Pages

Saturday, October 8, 2011

Hujan Pertama

Hari ini hujan gak ya?
Jujur aku sangat mengharapkan hari ini hujan. Kenapa? karena semenjak kecil aku telah menandai efek dari sebuah turunnya hujan pertama.

Jadi jika hujan pertama turun pada awal bulan Oktober (tanggal 1-10 Oktober) dan terjadi pada sore hari, maka biasanya hujan akan mengguyur rutin setiap hari sesudahnya. Mengguyur antara jam 3 sore dan mulai reda menjelang pukul 4 sore. Mengguyur teratur dan lembut, seirama semilir angin, dan beraroma menyegarkan. Sesudah itu perlahan awan mendung tersibak berganti langit biru. Matahari menyinari dahan-dahan yang masih basah. Burung-burung kembali berkicau dan terbang.

Bunga-bunga Daffodil yang tumbuh liar sepanjang jalan kampung akan mekar kuning bersamaan. Rerumputan menghijau. Pun demikian dengan padi yang akan dipanen tepat waktu, bahkan pernah beberapa tahun lalu sempat panen dua kali. Mendadak semua orang menjadi riang gembira.

Biasanya dulu setelah hujan reda, aku dan teman-teman berlarian menyusuri jalanan kampung yang masih basah, lalu dengan isengnya aku goyangkan dahan-dahan pohon yang masih basah hingga membuat temanku yang dibawahnya basah. Lalu kami berebut jalan menyusuri parit kecil yang masih deras dialiri air hujan, membuat kapal-kapalan dari pelepah pisang dan beradu cepat hingga ke bantaran danau. Disana kami duduk bersidekap memandang Bangau-Bangau yang berenang kesana-kemari..
Kampungku begitu mempesona, seolah-olah surga dipindahkan ke kampungku.

Dan hujan syahdu itu akan berangsur lenyap hingga akhir Maret. Awal April hujan lenyap seketika. Tapi, di warung kopi masih bisa kita dengar orang-orang bercerita tentang pengalaman menakjubkan mereka sepanjang musim penghujan tersebut.
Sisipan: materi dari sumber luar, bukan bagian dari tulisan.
D-Glutamine and D-glutamate metabolism in an organism or community that the file does not name
Subsystem of Escherichia_33 (cgj-tang/MAMBO_MCMC_run), a genome-scale metabolic model of an organism or community that the file does not name. It holds 3 reactions and 3 genes.
The model file names no subsystems; reactions are grouped by the subsystem or pathway that their identifiers have in BiGG, VMH, KEGG or MetaCyc.

- L-Glutamate <-> D-Glutamate in the cytosol_0. L-Glutamate racemase (EC 5.1.1.3), encoded by kb|g.3206.peg.68.
- ATP + D-Glutamate + UDP-N-acetylmuramoyl-L-alanine -> ADP + Phosphate + H+ + UDP-N-acetylmuramoyl-L-alanyl-D-glutamate in the cytosol_0. UDP-N-acetylmuramoyl-L-alanine:D-glutamate ligase(ADP-forming) (EC 6.3.2.9), encoded by kb|g.3206.peg.2905.
- ATP + L-Alanine + UDP-MurNAc -> ADP + Phosphate + H+ + UDP-N-acetylmuramoyl-L-alanine in the cytosol_0. UDP-N-acetylmuramate:L-alanine ligase (ADP-forming) (EC 6.3.2.8), encoded by kb|g.3206.peg.2868.
Glycolysis / Gluconeogenesis in Tropheryma whipplei TW08/27
Subsystem of 218496.4 (emmamglass/PATHGENN), a genome-scale metabolic model of Tropheryma whipplei TW08/27. It holds 18 reactions and 21 genes.
The model file names no subsystems; reactions are grouped by the subsystem or pathway that their identifiers have in BiGG, VMH, KEGG or MetaCyc.

reaction | equation | compartment | EC | gene rule | PMID
rxn38359_c: ATP:alpha-D-glucose 6-phosphotransferase | ALPHA-D-GLUCOSE + ATP <=> 6-O-phosphonato-alpha-D-glucopyranose + ADP + H+ | cytosol | 2.7.1.1, 2.7.1.2 | tws:TW558 | -
rxn38399_c: RXN-6182 | 6-O-phosphonato-alpha-D-glucopyranose <=> 6-O-phosphonato-beta-D-fructofuranose | cytosol | 5.3.1.9 | tws:TW429 | -
rxn33404_c: Glucokinase | beta-D-Glucose + ATP <=> beta-D-Glucose 6-phosphate + ADP + H+ | cytosol | 2.7.1.1, 2.7.1.2 | tws:TW558 | -
rxn34220_c: Glucose-6-Phosphate Isomerase | D-glucose-6-phosphate <=> beta-D-Glucose 6-phosphate | cytosol | 5.1.3.15, 5.3.1.9 | tws:TW429 | -
rxn33486_c: Glucose-6-Phosphate Isomerase | beta-D-Glucose 6-phosphate <=> D-fructose-6-phosphate | cytosol | 5.3.1.9 | tws:TW429 | -
rxn31329_c: Enzyme N6-(Dihydrolipoyl)Lysine:Nad+ Oxidoreductase; Dihydrolipoyl Dehydrogenase | Dihydrolipoamide-E + NAD <=> Enzyme N6-(lipoyl)lysine + NADH + H+ | cytosol | 1.8.1.4 | tws:TW260 or woo:wOo_09510 or cthm:CFE_2278 | -
rxn38034_c: ALCOHOL-DEHYDROG-RXN | Ethanol + NAD <=> Acetaldehyde + NADH + H+ | cytosol | 1.1.1.1, 1.1.1.71 | std:SPPN_10495 | -
rxn35234_c: 2-Phospho-D-glycerate 2,3-phosphomutase | 3-Phosphoglycerate <=> 2-Phospho-D-glycerate | cytosol | 5.4.2.1, 5.4.2.11, 5.4.2.12 | twh:TWT_655 or aamb:D1866_06615 | -
rxn37953_c: 14-3-2-protein | 2-Phospho-D-glycerate <=> Phosphoenolpyruvate + H2O | cytosol | 4.2.1.11 | tws:TW793 | -
rxn00305_c: Gtp:Oxaloacetate Carboxy-Lyase (Adding Gtp;Phosphoenolpyruvate-Forming) | Oxaloacetate + GTP <=> CO2 + GDP + Phosphoenolpyruvate | cytosol | 4.1.1.32 | tbz:BK011_03200 | -
rxn35242_c: ATP:pyruvate 2-O-phosphotransferase | ADP + Phosphoenolpyruvate + H+ <=> ATP + Pyruvate | cytosol | 2.7.1.40 | tws:TW482 | -
rxn31361_c: pyruvate dehydrogenase E1 component alpha subunit | Pyruvate + TPP + H+ => CO2 + 2-Hydroxyethyl-ThPP | cytosol | 1.2.4.1, 2.2.1.6, 4.1.1.1 | tws:TW566 or tws:TW567 or twh:TWT_789 or twh:TWT_790 or tws:TW515 | -
rxn34254_c: 2-(alpha-Hydroxyethyl)thiamine diphosphate:lipoamide | Lipoamide + 2-Hydroxyethyl-ThPP <=> TPP + S-Acetyldihydrolipoamide | cytosol | 1.2.4.1 | twh:TWT_789 or twh:TWT_790 or tws:TW515 | -
rxn38077_c: DIHYDLIPACETRANS-RXN | Acetyl-CoA + Dihydrolipoamide <=> CoA + S-Acetyldihydrolipoamide | cytosol | 2.3.1.12 | twh:TWT_788 | -
rxn00519_c: Itp:Oxaloacetate Carboxy-Lyase (Adding Itp; Phosphoenolpyruvate-Forming) | Oxaloacetate + ITP => IDP + CO2 + Phosphoenolpyruvate | cytosol | 4.1.1.32 | tbz:BK011_03200 | -
rxn38257_c: 3-PGK | ATP + 3-Phosphoglycerate <=> 1,3-Bisphospho-D-glycerate + ADP | cytosol | 2.7.2.3 | dsd:GD606_04755 or tws:TW471 | -
rxn38113_c: 3-phosphoglyceraldehyde dehydrogenase | NAD + Phosphate + Glyceraldehyde3-phosphate <=> NADH + H+ + 1,3-Bisphospho-D-glycerate | cytosol | 1.2.1.12, 1.2.1.59 | tws:TW472 | -
rxn33035_c: Triosephosphate Isomerase | Glyceraldehyde3-phosphate <=> Glycerone-phosphate | cytosol | 5.3.1.1 | tws:TW470 | -

Genes: tws:TW566, tws:TW567, twh:TWT_789, twh:TWT_790, tws:TW515, tws:TW558, tws:TW260, woo:wOo_09510, cthm:CFE_2278, tws:TW429, tws:TW793, std:SPPN_10495, twh:TWT_655, aamb:D1866_06615, tbz:BK011_03200, tws:TW482, dsd:GD606_04755, tws:TW471, tws:TW470, tws:TW472, twh:TWT_788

Namun jika hujan pertama tidak turun di awal bulan Oktober (walau telat barang satu hari) maka alam dipastikan kacau balau. Hujan turun tidak teratur, kadang pagi hari merepotkan orang yang hendak berangkat kerja, kadang turun malam hari merepotkan orang yang hendak ke masjid. Kadang menyebabkan banjir dan merugikan petani dan padi-padi mereka. Pun demikian dengan waktunya, kadang kala sepanjang hari namun adakalanya sebentar tak sampai 10 menit sehingga menbuat ibu-ibu jengkel karena tergopoh-gopoh mengambil jemuaran mereka.
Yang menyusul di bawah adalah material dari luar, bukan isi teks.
166. beta-glucuronidase reaction product export Acetaminophen, periplasmatic (ACMPtepp)
   acetaminophen/ paracetamol [cytosol] → acetaminophen/ paracetamol [periplasm]

167. acetaminophen/ paracetamol diffusion extracellular to periplasm (ACMPtex)
   acetaminophen/ paracetamol [extracellular space] ⇌ acetaminophen/ paracetamol [periplasm]

168. Acetyl 4-Aminobenzoylglycine Glucuronide diffusion extracellular to periplasm (AC_AMN_B_GLY_GLCtex)
   Acetyl 4-Aminobenzoylglycine Glucuronide [extracellular space] ⇌ Acetyl 4-Aminobenzoylglycine Glucuronide [periplasm]

169. Glucuronate transport in via proton symport Acetyl 4-Aminobenzoylglycine Glucuronide, periplasmatic (AC_AMN_B_GLY_GLCt2pp)
   Acetyl 4-Aminobenzoylglycine Glucuronide [periplasm] + proton [periplasm] → Acetyl 4-Aminobenzoylglycine Glucuronide [cytosol] + proton [cytosol]

170. beta-glucuronidase reaction product export Acetyl 4-Aminobenzoylglycine, periplasmatic (AC_AMN_B_GLYtepp)
   Acetyl 4-Aminobenzoylglycine [cytosol] → Acetyl 4-Aminobenzoylglycine [periplasm]

171. Acetyl 4-Aminobenzoylglycine diffusion extracellular to periplasm (AC_AMN_B_GLYtex)
   Acetyl 4-Aminobenzoylglycine [extracellular space] ⇌ Acetyl 4-Aminobenzoylglycine [periplasm]

172. acetate diffusion extracellular to periplasm (ACtex)
   Acetate [extracellular space] ⇌ Acetate [periplasm]

173. acetate transporter, periplasmatic (ACtrpp)
   Acetate [periplasm] ⇌ Acetate [cytosol]

174. Adenosine diffusion extracellular to periplasm (ADNtex)
   Adenosine [extracellular space] ⇌ Adenosine [periplasm]

175. Adenosine Transport Cnt3, periplasmatic (ADNCNT3tcpp)
   Adenosine [periplasm] + proton [periplasm] ⇌ Adenosine [cytosol] + proton [cytosol]

176. Adenosylcobalamin diffusion extracellular to periplasm (ADOCBLtex)
   Adenosylcobalamin [extracellular space] ⇌ Adenosylcobalamin [periplasm]

177. Adenosylcobalamin transport via ABC system, periplasmatic (ADOCBLabcpp)
   Adenosylcobalamin [periplasm] + ATP [cytosol] + Water [cytosol] → Adenosylcobalamin [cytosol] + ADP [cytosol] + proton [cytosol] + hydrogenphosphate [cytosol]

Itulah kawan kenapa aku mengharapkan hujan turun sore ini. Hufff..tinggal 2 hari ya? kalo gak turun dalam dua hari ini gak kebayang deh.. :(

Thursday, October 6, 2011

Episode Sunyi

Hari ini akhirnya pulang juga, setelah sedari kemarin antara niat, hati, dan fisik, beradu argumen untuk memutuskan pulang ato tidak. Dan seperti biasa, mula-mula sampai depan rumah biasa saja, namun ketika membuka pintu suasana sunyi lenyi langsung menyergap. Ngilu sekali dada ini merasakan pemandangan rumah seperti ini. Aku hempaskan tubuhku di sofa ruang tamu, memandang kosong langit-langit dan menatap lama-lama foto-foto ayah yang terpajang di tembok.
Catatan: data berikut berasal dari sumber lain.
Genes: Rmet_0958, Rmet_0960, Rmet_0961, MetaCyc_GJ5G_1000_MONOMER, MetaCyc_GJ5G_1002_MONOMER, MetaCyc_GJ5G_1003_MONOMER, Rmet_5926, MetaCyc_GJ5G_3990_MONOMER, Rmet_2751, Rmet_4342, Rmet_4655, MetaCyc_GJ5G_5117_MONOMER, MetaCyc_GJ5G_2937_MONOMER, Rmet_1181, Rmet_0398, Rmet_5114, Rmet_3262, Rmet_3263, MetaCyc_GJ5G_1231_MONOMER, MetaCyc_GJ5G_5606_MONOMER, MetaCyc_GJ5G_3487_MONOMER, MetaCyc_GJ5G_3488_MONOMER, MetaCyc_GJ5G_411_MONOMER, Rmet_2062, Rmet_1583, Rmet_3760, MetaCyc_GJ5G_2182_MONOMER, MetaCyc_GJ5G_1650_MONOMER, MetaCyc_GJ5G_5455_MONOMER, MetaCyc_GJ5G_4164_MONOMER, MetaCyc_GJ5G_2331_MONOMER, MetaCyc_GJ5G_2333_MONOMER, Rmet_3489, MetaCyc_GJ5G_3736_MONOMER, MetaCyc_GJ5G_1440_MONOMER, Rmet_2981, Rmet_3461, Rmet_4663, MetaCyc_GJ5G_4981_MONOMER, MetaCyc_GJ5G_5125_MONOMER, MetaCyc_GJ5G_2654_MONOMER, MetaCyc_GJ5G_3183_MONOMER, MetaCyc_GJ5G_3707_MONOMER, Rmet_3457, MetaCyc_GJ5G_3703_MONOMER, Rmet_3926, MetaCyc_GJ5G_4344_MONOMER, Rmet_0196, Rmet_2070, Rmet_3117, MetaCyc_GJ5G_2192_MONOMER, Rmet_0140, MetaCyc_GJ5G_142_MONOMER, Rmet_0148, Rmet_1768, MetaCyc_GJ5G_150_MONOMER, MetaCyc_GJ5G_1855_MONOMER, Rmet_2862, MetaCyc_GJ5G_3057_MONOMER, Rmet_1610, Rmet_1956, MetaCyc_GJ5G_3686_MONOMER, MetaCyc_GJ5G_2064_MONOMER, MetaCyc_GJ5G_3325_MONOMER, Rmet_2938, MetaCyc_GJ5G_3135_MONOMER, Rmet_4027, Rmet_3098, Rmet_2249, Rmet_4768, Rmet_0495, Rmet_1937, Rmet_3556, Rmet_4787, MetaCyc_GJ5G_320_MONOMER, MetaCyc_GJ5G_1966_MONOMER, MetaCyc_GJ5G_3808_MONOMER, MetaCyc_GJ5G_5257_MONOMER, MetaCyc_GJ5G_517_MONOMER, MetaCyc_GJ5G_2034_MONOMER, MetaCyc_GJ5G_2044_MONOMER, Rmet_2754, MetaCyc_GJ5G_2941_MONOMER, Rmet_3103, MetaCyc_GJ5G_3310_MONOMER, Rmet_2970, MetaCyc_GJ5G_3171_MONOMER, Rmet_1623, Rmet_0677, Rmet_1898, Rmet_3207, Rmet_3632, Rmet_4856, Rmet_5017, Rmet_5128, MetaCyc_GJ5G_4029_MONOMER, MetaCyc_GJ5G_5620_MONOMER, MetaCyc_GJ5G_6031_MONOMER, MetaCyc_GJ5G_6062_MONOMER, MetaCyc_GJ5G_160_MONOMER, MetaCyc_GJ5G_702_MONOMER, MetaCyc_GJ5G_1693_MONOMER, MetaCyc_GJ5G_2000_MONOMER, MetaCyc_GJ5G_3428_MONOMER, Rmet_0586, Rmet_1116, Rmet_3527, Rmet_3634, Rmet_4824, MetaCyc_GJ5G_4031_MONOMER, MetaCyc_GJ5G_5296_MONOMER, MetaCyc_GJ5G_611_MONOMER, MetaCyc_GJ5G_1163_MONOMER, MetaCyc_GJ5G_3777_MONOMER, Rmet_1600, Rmet_4568, MetaCyc_GJ5G_5028_MONOMER, MetaCyc_GJ5G_3860_MONOMER, MetaCyc_GJ5G_1691_MONOMER, MetaCyc_GJ5G_64_MONOMER, MetaCyc_GJ5G_65_MONOMER, MetaCyc_GJ5G_4536_MONOMER, MetaCyc_GJ5G_3098_MONOMER, MetaCyc_GJ5G_5424_MONOMER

Lagu-lagu lawas milik The Beatles terdengar dari rumah sebelah. Agak heran juga sebenarnya, karena tadi aku lihat rumah tetangga sebelah ramai, kursi-kursi berjejar, dan tenda parasut yang biasa digunakan untuk terjun payung terpasang. Oh iya aku baru ingat, sekarang tanggal 18, hari ini ada reunian alumni Nanggala India. Sekedar informasi, Nenggala India adalah suatu pendidikan  calon bintara teknik udara di India. Waktu itu sebanyak 1.690 siswa calon bintara teknik TNI AU dikirim secara bergelombang dari tahun 1960-1962 ke Bangalore dan Madras, India.

Aku jadi ingat ayah...
Meskipun beliau bukan salah satu dari almuni tersebut, tapi alangkah senangnya beliau jika bisa bertemu dengan senior-seniornya..
Seandainya beliau masih ada..

Ahhh..seandainya beliau masih ada...seandainya beliau masih ada...
Kenapa kalimat "seandainya beliau masih ada" selalu muncul di kepalaku ketika aku melihat kebahagiaan yang dirasakan orang lain? Aku cemburu pada mereka kah?

Tubuhku semakin dalam merebah di sofa dengan mata terpejam. Sayup-sayup terdengar derai tawa dan senandung lagu lawas mereka, membuat dada ini semakin ngilu saja..

Ya ampun Gusti
Ampunilah hambaMu ini..

Ngomong-nomong Soal Warung Kopi

Datang dan pergi tanpa permisi,
Apa rencana untuk mengisi weekend? gak ada, kecuali bersepeda, ngopi, Ngopi, dan ngopi.

Kali ini ngopi saya ditemani dengan Roti Berbedak Gula Halus (IDR 700an).
Tidak seperti biasanya, saya mencoba ngopi di Warung Kopi yang jaraknya lebih dekat dengan kost-an saya. Dan ternyata di sini lebih menyenangkan. Warungnya lebih kecil, sederhana, tapi bersahaja. Pemiliknya bertampang sangar, tubuhnya hitam, kekar, dan bertato di sekujur lengannya, tapi ramah. Setiap  orang-orang yang lewat selalu menyapanya.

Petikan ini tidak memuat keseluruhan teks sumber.